§ **Source material**:
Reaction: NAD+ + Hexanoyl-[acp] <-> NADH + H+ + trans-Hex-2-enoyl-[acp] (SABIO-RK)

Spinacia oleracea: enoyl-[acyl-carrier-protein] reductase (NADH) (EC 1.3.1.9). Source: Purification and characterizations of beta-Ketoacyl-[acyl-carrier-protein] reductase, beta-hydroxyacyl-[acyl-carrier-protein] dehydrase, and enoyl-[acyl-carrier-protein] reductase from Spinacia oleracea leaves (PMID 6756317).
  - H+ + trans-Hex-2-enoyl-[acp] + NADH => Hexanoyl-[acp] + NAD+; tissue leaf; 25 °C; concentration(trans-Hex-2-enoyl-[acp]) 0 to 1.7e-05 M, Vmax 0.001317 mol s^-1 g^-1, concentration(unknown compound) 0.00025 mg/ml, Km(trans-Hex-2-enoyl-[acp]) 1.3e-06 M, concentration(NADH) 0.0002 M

§ **What the task requires**:
Restate, without alteration, the lines of the material above that begin at the one containing "Spinacia oleracea: enoyl-[acyl-carrier-protein]" and run through its last line.

§ **Output**:
Spinacia oleracea: enoyl-[acyl-carrier-protein] reductase (NADH) (EC 1.3.1.9). Source: Purification and characterizations of beta-Ketoacyl-[acyl-carrier-protein] reductase, beta-hydroxyacyl-[acyl-carrier-protein] dehydrase, and enoyl-[acyl-carrier-protein] reductase from Spinacia oleracea leaves (PMID 6756317).
  - H+ + trans-Hex-2-enoyl-[acp] + NADH => Hexanoyl-[acp] + NAD+; tissue leaf; 25 °C; concentration(trans-Hex-2-enoyl-[acp]) 0 to 1.7e-05 M, Vmax 0.001317 mol s^-1 g^-1, concentration(unknown compound) 0.00025 mg/ml, Km(trans-Hex-2-enoyl-[acp]) 1.3e-06 M, concentration(NADH) 0.0002 M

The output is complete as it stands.